How many factors does $36^2$ have

Question

How many factors does $36^2$ have

$(A)2 \\ (B)8 \\ (C)24 \\ (D)25 \\ (E)26$

---

$36^2=2^4\times3^4$
How do i count the number of factors?I don't know.

Answer 1

The counting of factors is to be done in the following way:

As you have written, $$36^2=2^4 \times 3^4$$ Hence you have $4$ $2$'s and $4$ $3$'s as prime factors. So all factors of $36^2$ possible are different combinations of these $8$ factors.
To form the factors, you can choose one $2$, or two $2$'s, or three $2$'s, or four $2$'s, or none of them.
So you have $4+1=5$ choices. Similarly, you can choose one $3$, and so on.
In this way, you have $(4+1)(4+1)$ choices for the $8$ prime factors.
Thus the total number of factors = $(4+1)(4+1)=25$

Answer 2

It can be written as $2^4.3^4$ so now total factors are $(p_1+1)(p_2+1)$ where $p_i$ represents powers of prime thus total factors $(4+1)(4+1)=25$ thus option D

Answer 3

The question is ambiguous - do you mean prime factors or divisors?

---

If you mean prime factors, then $36^2$ has the same amount as $36$ (that is, $2$ prime factors).

---

If you mean divisors, then each of the $2$ prime factors can appear in each divisor between $0$ and $4$ times, hence there are $5^2=25$ divisors:

• $2^0\cdot3^0$
• $2^0\cdot3^1$
• $2^0\cdot3^2$
• $2^0\cdot3^3$
• $2^0\cdot3^4$
• $2^1\cdot3^0$
• $2^1\cdot3^1$
• $2^1\cdot3^2$
• $2^1\cdot3^3$
• $2^1\cdot3^4$
• $2^2\cdot3^0$
• $2^2\cdot3^1$
• $2^2\cdot3^2$
• $2^2\cdot3^3$
• $2^2\cdot3^4$
• $2^3\cdot3^0$
• $2^3\cdot3^1$
• $2^3\cdot3^2$
• $2^3\cdot3^3$
• $2^3\cdot3^4$
• $2^4\cdot3^0$
• $2^4\cdot3^1$
• $2^4\cdot3^2$
• $2^4\cdot3^3$
• $2^4\cdot3^4$

Answer 4

Considering the prime decomposition of the number,

$$36^2=2^4\cdot3^4$$

you can form distinct factors by combining all possible multiplicities of the primes, including $0$, $2^0\cdot3^0,2^1\cdot3^0,\cdots2^3\cdot3^2\cdots2^4\cdot3^4$. There are $5\cdot5=25$ such combinations (counting $1$ and $36^2$).

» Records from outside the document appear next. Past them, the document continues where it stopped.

De novo pyrimidine biosynthesis, glutamine (+ PRPP) => UMP (module M00051, complete in this genome)
1. L-Glutamine <=> Carbamoyl phosphate. 2 ATP + L-Glutamine + HCO3- + H2O <=> 2 ADP + Orthophosphate + L-Glutamate + Carbamoyl phosphate (R00575, EC 6.3.5.5). Catalysed by carbamoyl-phosphate synthase large subunit: SARI_02937; carbamoyl-phosphate synthase small subunit: SARI_02938.
2. Carbamoyl phosphate <=> N-Carbamoyl-L-aspartate. Carbamoyl phosphate + L-Aspartate <=> Orthophosphate + N-Carbamoyl-L-aspartate (R01397, EC 2.1.3.2). Catalysed by aspartate carbamoyltransferase catalytic subunit: SARI_03191; aspartate carbamoyltransferase regulatory subunit: SARI_03192.
3. N-Carbamoyl-L-aspartate <=> (S)-Dihydroorotate. (S)-Dihydroorotate + H2O <=> N-Carbamoyl-L-aspartate (R01993, EC 3.5.2.3). Catalysed by dihydroorotase: SARI_01834.
4. (S)-Dihydroorotate <=> Orotate. (S)-Dihydroorotate + Quinone <=> Orotate + Hydroquinone (R01868, EC 1.3.5.2). Catalysed by dihydroorotate dehydrogenase: SARI_01951.
5. Orotate + 5-Phospho-alpha-D-ribose 1-diphosphate <=> Orotidine 5'-phosphate. Orotidine 5'-phosphate + Diphosphate <=> Orotate + 5-Phospho-alpha-D-ribose 1-diphosphate (R01870, EC 2.4.2.10). Catalysed by orotate phosphoribosyltransferase: SARI_03908.
6. Orotidine 5'-phosphate <=> UMP. Orotidine 5'-phosphate <=> UMP + CO2 (R00965, EC 4.1.1.23). Catalysed by orotidine-5'-phosphate decarboxylase: SARI_01255.

Glyoxylate cycle (module M00012, complete in this genome)
1. Acetyl-CoA + Oxaloacetate <=> Citrate. Reaction R00351 (SARI_02217, SARI_02556), as in step 1 of module M00009.
2. Citrate <=> cis-Aconitate. Reaction R01325 (SARI_02835, SARI_01250), as in step 2 of module M00009.
3. cis-Aconitate <=> Isocitrate. Reaction R01900 (SARI_02835, SARI_01250), as in step 2 of module M00009.
4. Isocitrate <=> Glyoxylate. Isocitrate <=> Succinate + Glyoxylate (R00479, EC 4.1.3.1). Catalysed by isocitrate/methylisocitrate lyase: SARI_03472.
5. Acetyl-CoA + Glyoxylate <=> (S)-Malate. (S)-Malate + CoA <=> Acetyl-CoA + H2O + Glyoxylate (R00472, EC 2.3.3.9). Catalysed by malate synthase: SARI_03473.
6. (S)-Malate <=> Oxaloacetate. Reaction R00342 (SARI_04274), as in step 10 of module M00009.

Trehalose biosynthesis, D-glucose-1P => trehalose (module M00565, complete in this genome)
1. D-Glucose 1-phosphate <=> ADP-glucose. ATP + D-Glucose 1-phosphate <=> Diphosphate + ADP-glucose (R00948, EC 2.7.7.27). Catalysed by glucose-1-phosphate adenylyltransferase: SARI_04092.
2. ADP-glucose <=> Amylose. ADP-glucose + Amylose <=> ADP + Amylose (R02421, EC 2.4.1.21). Catalysed by starch synthase: SARI_04093.
3. Amylose <=> Starch (R02110, EC 2.4.1.18). Catalysed by 1,4-alpha-glucan branching enzyme: SARI_04090.
4. Starch <=> Maltodextrin. Starch + n H2O <=> (n+1) Maltodextrin (R11261, EC 3.2.1.68). Catalysed by isoamylase: SARI_01413.
5. Maltodextrin <=> 1-alpha-D-[(1->4)-alpha-D-Glucosyl](n-1)-alpha-D-glucopyranoside (R01824, EC 5.4.99.15). Catalysed by (1->4)-alpha-D-glucan 1-alpha-D-glucosylmutase: SARI_01412.
6. 1-alpha-D-[(1->4)-alpha-D-Glucosyl](n-1)-alpha-D-glucopyranoside <=> alpha,alpha-Trehalose. 1-alpha-D-[(1->4)-alpha-D-Glucosyl](n-1)-alpha-D-glucopyranoside + H2O <=> alpha,alpha-Trehalose + Maltodextrin (R11256, EC 3.2.1.141). Catalysed by maltooligosyltrehalose trehalohydrolase: SARI_01411.

Pyrimidine deoxyribonucleotide biosynthesis, UDP => dTTP (module M00938, complete in this genome)
1. UDP <=> dUDP. Reaction R02018 (SARI_00166, SARI_00615, SARI_00165, SARI_00614), as in step 7 of module M00053.
2. dUDP <=> dUTP. Reaction R02331 (SARI_00351), as in step 8 of module M00053.
3. dUTP <=> dUMP. dUTP + H2O <=> dUMP + Diphosphate (R02100, EC 3.6.1.23). Catalysed by dUTP diphosphatase: SARI_03910.
4. dUMP <=> dTMP. dUMP + 5,10-Methylenetetrahydrofolate <=> Dihydrofolate + dTMP (R02101, EC 2.1.1.45). Catalysed by thymidylate synthase: SARI_04659.
5. dTMP <=> dTDP. ATP + dTMP <=> ADP + dTDP (R02094, EC 2.7.4.9). Catalysed by dTMP kinase: SARI_01792.
6. dTDP <=> dTTP. ATP + dTDP <=> ADP + dTTP (R02093, EC 2.7.4.6). Catalysed by nucleoside-diphosphate kinase: SARI_00351.

Ornithine biosynthesis, glutamate => ornithine (module M00028, complete in this genome)
1. L-Glutamate <=> N-Acetyl-L-glutamate. Acetyl-CoA + L-Glutamate <=> CoA + N-Acetyl-L-glutamate (R00259, EC 2.3.1.1). Catalysed by amino-acid N-acetyltransferase: SARI_04668.
2. N-Acetyl-L-glutamate <=> N-Acetyl-L-glutamate 5-phosphate. ATP + N-Acetyl-L-glutamate <=> ADP + N-Acetyl-L-glutamate 5-phosphate (R02649, EC 2.7.2.8). Catalysed by acetylglutamate kinase: SARI_03542.
Pathway: Degradation of aromatic compounds - Simiduia agarivorans
KEGG pathway saga01220
Organism: Simiduia agarivorans (Prokaryotes > Bacteria > other Gammaproteobacteria > Simiduia)
Class: Pathway map

Microorganisms are known to be capable of degrading diverse chemical substances including man-made chemicals in the environment that are mostly aromatic compounds. This diagram illustrates combination patterns of reaction modules for biodegradation of aromatic compounds, consisting of three main types of ring dihydroxylation modules, followed by meta- or ortho-cleavage modules, together with an optional preprocessing module for converting methyl group to carboxyl group on the aromatic ring.

## Reactions
- 2-Carboxy-2,5-dihydro-5-oxofuran-2-acetate => 2-Oxo-2,3-dihydrofuran-5-acetate. 2-Carboxy-2,5-dihydro-5-oxofuran-2-acetate <=> 2-Oxo-2,3-dihydrofuran-5-acetate + CO2 (R03470, EC 4.1.1.44). Catalysed by 4-carboxymuconolactone decarboxylase: M5M_14045.
- Phenol => 4-Hydroxybenzoate. 4-Hydroxybenzoate <=> Phenol + CO2 (R01238, EC 4.1.1.61). Catalysed by flavin prenyltransferase: M5M_08210.
- epsilon-Caprolactone => 6-Hydroxyhexanoic acid. epsilon-Caprolactone + H2O <=> 6-Hydroxyhexanoic acid (R03751, EC 3.1.1.17). Catalysed by gluconolactonase: M5M_17015.
- 1-Hydroxymethylnaphthalene => 1-Naphthaldehyde. 1-Hydroxymethylnaphthalene + NAD+ <=> 1-Naphthaldehyde + NADH + H+ (R06917, EC 1.1.1.1). Catalysed by S-(hydroxymethyl)glutathione dehydrogenase / alcohol dehydrogenase: M5M_04025.
- (2-Naphthyl)methanol => 2-Naphthaldehyde. (2-Naphthyl)methanol + NAD+ <=> 2-Naphthaldehyde + NADH + H+ (R06927, EC 1.1.1.1). Catalysed by S-(hydroxymethyl)glutathione dehydrogenase / alcohol dehydrogenase: M5M_04025.
A KEGG organism pathway
Organism: Bacillus cereus Q1 (Prokaryotes > Bacteria > Bacilli > Bacillus)

Reactions
- Ubiquinone + NADH + H+ => Ubiquinol + NAD+. Ubiquinone + NADH + H+ + 4 H+ <=> Ubiquinol + NAD+ + 4 H+ (R11945, EC 7.1.1.2). Catalysed by NADH-quinone oxidoreductase subunit A: nuoA (BCQ_5140); NADH-quinone oxidoreductase subunit B: nuoB (BCQ_5139); NADH-quinone oxidoreductase subunit C: nuoC (BCQ_5138).

This pathway is Oxidative phosphorylation - Bacillus cereus Q1.
KEGG pathway bcq00190
Class: Metabolism > Energy metabolism

Modules complete in this genome
- Cytochrome bc1 complex respiratory unit (M00151)
- Cytochrome c oxidase, prokaryotes (M00155)
- Cytochrome aa3-600 menaquinol oxidase (M00416)
- F-type ATPase, prokaryotes and chloroplasts (M00157)
One subsystem of 155615.5 (emmamglass/PATHGENN), a genome-scale metabolic model of Fusobacterium nucleatum: 7 reactions and 8 genes.
The model file names no subsystems; reactions are grouped by the subsystem or pathway that their identifiers have in BiGG, VMH, KEGG or MetaCyc.

- Pyruvate + H+ + Glyceraldehyde3-phosphate => CO2 + 1-deoxy-D-xylulose5-phosphate in the cytosol. 1-Deoxy-D-Xylulose-5-Phosphate Synthase (EC 2.2.1.7), encoded by fnt:HMPREF0405_00253 or fnc:HMPREF0946_00665.
- Toxopyrimidine + ATP <=> ADP + H+ + 4-Amino-5-phosphomethyl-2-methylpyrimidine in the cytosol. Hydroxymethylpyrimidine Kinase (Phosphorylating) (EC 2.7.1.49), encoded by fnc:HMPREF0946_01341.
- 4-Amino-5-phosphomethyl-2-methylpyrimidine + ATP <=> ADP + 4-Amino-2-methyl-5-diphosphomethylpyrimidine in the cytosol. Hydroxymethylpyrimidine Phosphokinase (EC 2.7.4.7), encoded by fnc:HMPREF0946_01341.
- 4-Methyl-5--2-phosphoethyl-thiazole + 4-Amino-2-methyl-5-diphosphomethylpyrimidine + H+ <=> Thiamine phosphate + PPi in the cytosol. Tmp-Ppase (EC 2.5.1.3), encoded by fus:HMPREF0409_01856 or fnc:HMPREF0946_01334.
- H2O + Thiamine phosphate => Thiamin + Phosphate + H+ in the cytosol. Rxnqt-4191.D (EC 3.1.3.-, 3.1.3.100, 3.1.3.2), encoded by psuu:Psuf_007680 or fus:HMPREF0409_00458.
- ATP + Thiamin <=> AMP + TPP + H+ in the cytosol. Thiamine Pyrophosphokinase (EC 2.7.6.2), encoded by fnt:HMPREF0405_00882.
- TPP + H2O <=> Phosphate + H+ + Thiamine phosphate in the cytosol. Thiamin Diphosphate Phosphohydrolase (EC 3.6.1.15), encoded by psuu:Psuf_007680 or fus:HMPREF0409_00458.

Subsystem: Thiamine metabolism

More generally, there will be $(m_1+1)(m_2+1)\cdots(m_n+1)$ distinct factors for the number $$p_1^{m_1}\cdot p_2^{m_2}\cdots p_n^{m_n}.$$

Answer 5

Each factor of $36^2 = 2^43^4$ is of the form $2^{\alpha}3^{\beta}$, where $\alpha$ and $\beta$ are integers satisfying the inequalities $0 \leq \alpha \leq 4$ and $0 \leq \beta \leq 4$. Since there are five choices for each exponent, the number of factors of $1296$ is $5 \cdot 5 = 25$.

In general, if $n = p_1^{a_1}p_2^{a_2} \cdots p_k^{a_k} = \prod_{j = 1}^{k} p_j^{a_j}$, then each of its factors will be of the form $p_1^{b_1}p_2^{b_2} \cdots p_k^{b_k}$, where $b_j$ is an integer satisfying the inequalities $0 \leq b_j \leq a_j$ for $1 \leq j \leq k$. Hence, $n$ will have $$\prod_{j = 1}^{k} (a_j + 1)$$ factors.